Research on the performance of multi-population genetic algorithms with different complex network structures

Genetic algorithm is a frequently used evolutionary algorithm that cannot avoid premature convergence. Multi-population is usually used to overcome this disadvantage, obtaining multi-population genetic algorithm (MGA). If sub-populations and communications among them are considered as nodes and edges, respectively, an MGA can be represented as a complex network. After reviewing previous researches, we find that the network structures used to design MGAs are limited and some parameters (SPS, sub-population size, and SPN, sub-population number) under a certain total individual number (TIN) are always ignored. Using seven network structures (BAnet, BDnet, CTnet, ERnet, HAnet, LCnet, and SWnet) to design MGAs that are used to solve some flexible job shop scheduling problems, how the network structures and parameters affect the performances of MGAs is addressed.
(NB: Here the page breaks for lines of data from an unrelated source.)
  104822306: THO complex subunit 4D isoform X1 [K12881]
  104823255: LOW QUALITY PROTEIN: THO complex subunit 4B-like [K12881]
  104823841: THO complex subunit 4D-like [K12881]
  104816286: THO complex subunit 4B [K12881]
  104805142: DEAD-box ATP-dependent RNA helicase 38 [K18655; EC 5.6.2.7]
  104805269: protein GLE1 isoform X1 [K18723]
  104799232: DEAD-box ATP-dependent RNA helicase 56 [K12812; EC 5.6.2.7]
  104798662: DEAD-box ATP-dependent RNA helicase 56-like [K12812; EC 5.6.2.7]
  104825180: DEAD-box ATP-dependent RNA helicase 56-like [K12812; EC 5.6.2.7]
  104809537: partner of Y14 and mago [K14294]
  104800686: serine/arginine repetitive matrix protein 1 isoform X1 [K13171]
  104816222: mRNA-capping enzyme isoform X1 [K13917; EC 2.7.7.50, 3.6.1.74]
  104823280: mRNA-capping enzyme-like isoform X1 [K13917; EC 2.7.7.50, 3.6.1.74]
  104827039: mRNA-capping enzyme-like isoform X1 [K13917; EC 2.7.7.50, 3.6.1.74]
  104806007: mRNA cap guanine-N7 methyltransferase 2 [K00565; EC 2.1.1.56]
  104817889: mRNA cap guanine-N7 methyltransferase 1 [K00565; EC 2.1.1.56]
  104814919: transcription initiation factor TFIID subunit 15b [K13098]
  104801673: polyadenylate-binding protein 3 [K14396]
  104798864: polyadenylate-binding protein 2 isoform X1 [K14396]
  104814766: polyadenylate-binding protein 2-like isoform X1 [K14396]
  104825048: polyadenylate-binding protein 1-like [K14396]
  104811544: polyadenylate-binding protein 1 [K14396]
  104800254: pre-mRNA cleavage factor Im 25 kDa subunit 2 [K14397]
  104811985: pre-mRNA cleavage factor Im 25 kDa subunit 2-like [K14397]
  104820017: pre-mRNA cleavage factor Im 25 kDa subunit 1 [K14397]
  104827596: pre-mRNA cleavage factor Im 25 kDa subunit 2-like [K14397]
  104825098: pre-mRNA cleavage factor Im 25 kDa subunit 2-like [K14397]
  104813448: cleavage and polyadenylation specificity factor subunit 6-like [K14398]
  104825680: RNA-binding motif protein, X-linked-like-2 [K14398]
  104824017: cleavage and polyadenylation specificity factor subunit CG7185-like [K14398]
  104818108: spidroin-1-like [K14398]
  104803745: nuclear poly(A) polymerase 4 isoform X1 [K14376; EC 2.7.7.19]
  104803802: nuclear poly(A) polymerase 4-like isoform X1 [K14376; EC 2.7.7.19]
  104811261: nuclear poly(A) polymerase 4-like [K14376; EC 2.7.7.19]
  104818875: nuclear poly(A) polymerase 3 [K14376; EC 2.7.7.19]
  104812155: nuclear poly(A) polymerase 1 isoform X1 [K14376; EC 2.7.7.19]
  104811064: protein CLP1 homolog isoform X1 [K14399; EC 2.7.1.78]
  104805097: polyadenylation and cleavage factor homolog 4-like [K14400]
  104812944: polyadenylation and cleavage factor homolog 4 isoform X1 [K14400]
  104822429: polyadenylation and cleavage factor homolog 1-like [K14400]
  104824534: polyadenylation and cleavage factor homolog 4 [K14400]
  104825074: cleavage and polyadenylation specificity factor subunit 1 [K14401]
  104821393: cleavage and polyadenylation specificity factor subunit 2 isoform X1 [K14402]
  104819173: cleavage and polyadenylation specificity factor subunit 3-I [K14403; EC 3.1.27.-]
  104798605: 30-kDa cleavage and polyadenylation specificity factor 30 [K14404]
  104811338: putative uncharacterized protein DDB_G0274405 [K14404]
  104824416: uncharacterized protein LOC104824416 [K14404]
  104826724: flowering time control protein FY-like [K15542]
  104819128: flowering time control protein FY-like [K15542]
  104821325: WD repeat-containing protein 82-B isoform X1 [K14962]
  104822400: WD repeat-containing protein 82 [K14962]
  104809362: LOW QUALITY PROTEIN: serine/threonine-protein phosphatase PP1 isozyme 3 [K06269; EC 3.1.3.16]
  104810065: serine/threonine-protein phosphatase PP1 isozyme 4 [K06269; EC 3.1.3.16]
  104802792: serine/threonine-protein phosphatase PP1 isozyme 9 [K06269; EC 3.1.3.16]
  104810749: serine/threonine-protein phosphatase PP1 isozyme 2 [K06269; EC 3.1.3.16]
  104815772: serine/threonine-protein phosphatase PP1 isozyme 1 [K06269; EC 3.1.3.16]
  104826079: serine/threonine-protein phosphatase PP1 isozyme 7 [K06269; EC 3.1.3.16]
  104823766: serine/threonine-protein phosphatase PP1-like [K06269; EC 3.1.3.16]
  104815993: serine/threonine-protein phosphatase PP1 isozyme 7-like isoform X1 [K06269; EC 3.1.3.16]
  104814760: serine/threonine-protein phosphatase PP1 isozyme 6-like isoform X1 [K06269; EC 3.1.3.16]
  104814889: serine/threonine-protein phosphatase PP1 isozyme 2-like [K06269; EC 3.1.3.16]
  104818727: serine/threonine-protein phosphatase PP1 isozyme 9 isoform X1 [K06269; EC 3.1.3.16]
  104821300: serine/threonine-protein phosphatase PP1-like [K06269; EC 3.1.3.16]
  104813029: serine/threonine-protein phosphatase PP1 isozyme 6 [K06269; EC 3.1.3.16]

The simulation results indicate that: (i) the MGA with ERnet rather than the famous BAnet often performs well although their performances are problem-dependent; (ii) the Hamming distance index proposed here can properly capture the phenomenon that the smaller the average path length, the higher the propagation rate; and (iii) under a certain TIN, their performances first increase and then decrease gradually as SPN increases, and their performances first increase rapidly and then remain almost unchanged as SPS increases.